Data supplied: Begin

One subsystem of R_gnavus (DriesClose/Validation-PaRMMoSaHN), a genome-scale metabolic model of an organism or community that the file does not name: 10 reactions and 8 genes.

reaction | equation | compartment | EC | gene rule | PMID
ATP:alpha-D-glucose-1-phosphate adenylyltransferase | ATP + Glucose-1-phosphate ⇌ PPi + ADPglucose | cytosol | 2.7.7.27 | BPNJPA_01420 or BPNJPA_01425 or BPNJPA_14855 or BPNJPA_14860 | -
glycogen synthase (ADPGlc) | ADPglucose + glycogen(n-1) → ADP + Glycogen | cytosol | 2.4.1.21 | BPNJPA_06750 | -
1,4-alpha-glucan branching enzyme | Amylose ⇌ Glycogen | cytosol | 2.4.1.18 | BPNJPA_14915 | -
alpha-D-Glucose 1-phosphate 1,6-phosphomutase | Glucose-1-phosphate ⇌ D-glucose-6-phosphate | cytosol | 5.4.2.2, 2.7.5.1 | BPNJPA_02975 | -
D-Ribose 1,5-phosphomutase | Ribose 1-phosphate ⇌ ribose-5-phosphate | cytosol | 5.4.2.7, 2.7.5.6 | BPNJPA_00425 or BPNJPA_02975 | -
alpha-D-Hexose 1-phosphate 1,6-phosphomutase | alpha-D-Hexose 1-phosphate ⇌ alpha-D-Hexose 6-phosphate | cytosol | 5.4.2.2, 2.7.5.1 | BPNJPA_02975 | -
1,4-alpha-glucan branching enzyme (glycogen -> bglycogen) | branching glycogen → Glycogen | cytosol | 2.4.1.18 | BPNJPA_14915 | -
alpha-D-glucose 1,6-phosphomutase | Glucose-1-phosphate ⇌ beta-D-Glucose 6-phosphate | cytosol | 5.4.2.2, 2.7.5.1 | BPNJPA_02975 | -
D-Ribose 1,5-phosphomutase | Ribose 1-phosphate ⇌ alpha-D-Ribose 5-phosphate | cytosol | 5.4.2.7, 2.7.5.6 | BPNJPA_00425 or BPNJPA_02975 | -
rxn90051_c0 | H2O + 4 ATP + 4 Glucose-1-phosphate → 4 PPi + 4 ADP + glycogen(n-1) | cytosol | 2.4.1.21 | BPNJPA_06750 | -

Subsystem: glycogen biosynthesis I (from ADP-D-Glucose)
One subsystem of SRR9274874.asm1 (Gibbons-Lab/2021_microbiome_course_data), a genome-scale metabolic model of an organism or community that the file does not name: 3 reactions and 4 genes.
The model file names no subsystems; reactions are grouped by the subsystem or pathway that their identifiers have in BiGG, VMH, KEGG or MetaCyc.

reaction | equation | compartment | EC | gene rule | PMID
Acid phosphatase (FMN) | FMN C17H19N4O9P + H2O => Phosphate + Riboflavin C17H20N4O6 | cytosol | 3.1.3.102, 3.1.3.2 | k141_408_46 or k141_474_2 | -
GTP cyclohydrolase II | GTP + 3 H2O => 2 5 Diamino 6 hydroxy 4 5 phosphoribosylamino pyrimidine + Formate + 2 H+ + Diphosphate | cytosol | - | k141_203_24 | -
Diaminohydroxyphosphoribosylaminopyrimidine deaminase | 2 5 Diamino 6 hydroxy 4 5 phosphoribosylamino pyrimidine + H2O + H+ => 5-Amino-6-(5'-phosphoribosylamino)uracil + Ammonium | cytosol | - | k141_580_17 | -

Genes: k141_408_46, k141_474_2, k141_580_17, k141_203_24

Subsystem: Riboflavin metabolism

Data supplied: End

*What needs to be done*
Produce the lines from the top of the listing through the "The model file" line exactly as they appear, with no additional output.

*Output of the task*
One subsystem of R_gnavus (DriesClose/Validation-PaRMMoSaHN), a genome-scale metabolic model of an organism or community that the file does not name: 10 reactions and 8 genes.

reaction | equation | compartment | EC | gene rule | PMID
ATP:alpha-D-glucose-1-phosphate adenylyltransferase | ATP + Glucose-1-phosphate ⇌ PPi + ADPglucose | cytosol | 2.7.7.27 | BPNJPA_01420 or BPNJPA_01425 or BPNJPA_14855 or BPNJPA_14860 | -
glycogen synthase (ADPGlc) | ADPglucose + glycogen(n-1) → ADP + Glycogen | cytosol | 2.4.1.21 | BPNJPA_06750 | -
1,4-alpha-glucan branching enzyme | Amylose ⇌ Glycogen | cytosol | 2.4.1.18 | BPNJPA_14915 | -
alpha-D-Glucose 1-phosphate 1,6-phosphomutase | Glucose-1-phosphate ⇌ D-glucose-6-phosphate | cytosol | 5.4.2.2, 2.7.5.1 | BPNJPA_02975 | -
D-Ribose 1,5-phosphomutase | Ribose 1-phosphate ⇌ ribose-5-phosphate | cytosol | 5.4.2.7, 2.7.5.6 | BPNJPA_00425 or BPNJPA_02975 | -
alpha-D-Hexose 1-phosphate 1,6-phosphomutase | alpha-D-Hexose 1-phosphate ⇌ alpha-D-Hexose 6-phosphate | cytosol | 5.4.2.2, 2.7.5.1 | BPNJPA_02975 | -
1,4-alpha-glucan branching enzyme (glycogen -> bglycogen) | branching glycogen → Glycogen | cytosol | 2.4.1.18 | BPNJPA_14915 | -
alpha-D-glucose 1,6-phosphomutase | Glucose-1-phosphate ⇌ beta-D-Glucose 6-phosphate | cytosol | 5.4.2.2, 2.7.5.1 | BPNJPA_02975 | -
D-Ribose 1,5-phosphomutase | Ribose 1-phosphate ⇌ alpha-D-Ribose 5-phosphate | cytosol | 5.4.2.7, 2.7.5.6 | BPNJPA_00425 or BPNJPA_02975 | -
rxn90051_c0 | H2O + 4 ATP + 4 Glucose-1-phosphate → 4 PPi + 4 ADP + glycogen(n-1) | cytosol | 2.4.1.21 | BPNJPA_06750 | -

Subsystem: glycogen biosynthesis I (from ADP-D-Glucose)
One subsystem of SRR9274874.asm1 (Gibbons-Lab/2021_microbiome_course_data), a genome-scale metabolic model of an organism or community that the file does not name: 3 reactions and 4 genes.
The model file names no subsystems; reactions are grouped by the subsystem or pathway that their identifiers have in BiGG, VMH, KEGG or MetaCyc.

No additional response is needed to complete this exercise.